Source data:
== Segment start ==

Pyruvate fermentation to lactate in Anoxybacteroides tepidamans

Class: Fermentation. Proteins placed by automatic annotation (unreviewed entries).

Sub-pathway: (S)-lactate from pyruvate
Step 1 of 1: L-lactate dehydrogenase (EC 1.1.1.27). Genes: ldh (HNQ34_001805, A0A7W8IQE9)
  (S)-lactate + NAD(+) = pyruvate + NADH + H(+) [RHEA:23444]
Pyruvate fermentation to lactate in Nakamurella multipartita DSM 44233

Class: Fermentation. Proteins placed by automatic annotation (unreviewed entries).

Sub-pathway: (S)-lactate from pyruvate
Step 1 of 1: L-lactate dehydrogenase (EC 1.1.1.27). Genes: ldh (Namu_0206, C8XJV6)
  (S)-lactate + NAD(+) = pyruvate + NADH + H(+) [RHEA:23444]
Pyruvate fermentation to lactate in Schaalia turicensis ACS-279-V-Col4

Class: Fermentation. Proteins placed by automatic annotation (unreviewed entries).

Sub-pathway: (S)-lactate from pyruvate
Step 1 of 1: L-lactate dehydrogenase (EC 1.1.1.27). Genes: ldh (HMPREF9241_01502, K0YP12)
  (S)-lactate + NAD(+) = pyruvate + NADH + H(+) [RHEA:23444]
Organism: Gordonia sputi NBRC 100414. Proteins placed by automatic annotation (unreviewed entries).

Sub-pathway: (S)-lactate from pyruvate
Step 1 of 1: L-lactate dehydrogenase (EC 1.1.1.27). Genes: ldh (GOSPT_135_00180, H5U768)
  (S)-lactate + NAD(+) = pyruvate + NADH + H(+) [RHEA:23444]

Pathway: pyruvate fermentation to lactate (fermentation) in Gordonia sputi NBRC 100414.
Organism: Kocuria tytonicola. Proteins placed by automatic annotation (unreviewed entries).

Sub-pathway: (S)-lactate from pyruvate
Step 1 of 1: L-lactate dehydrogenase (EC 1.1.1.27). Genes: ldh (EAE32_04780, A0A3L9L7F7)
  (S)-lactate + NAD(+) = pyruvate + NADH + H(+) [RHEA:23444]

Pathway: pyruvate fermentation to lactate (fermentation) in Kocuria tytonicola.
Pyruvate fermentation to lactate in Anaerococcus prevotii DSM 20548

Class: Fermentation. Proteins placed by automatic annotation (unreviewed entries).

Sub-pathway: (S)-lactate from pyruvate
Step 1 of 1: L-lactate dehydrogenase (EC 1.1.1.27). Genes: ldh (Apre_1232, C7RDJ3), ldh (Apre_1065, C7RHY1)
  (S)-lactate + NAD(+) = pyruvate + NADH + H(+) [RHEA:23444]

== Segment end ==

• Required action: Gather each line from the entries above that includes the word "NBRC".

• Task answer:
Organism: Gordonia sputi NBRC 100414. Proteins placed by automatic annotation (unreviewed entries).
Pathway: pyruvate fermentation to lactate (fermentation) in Gordonia sputi NBRC 100414.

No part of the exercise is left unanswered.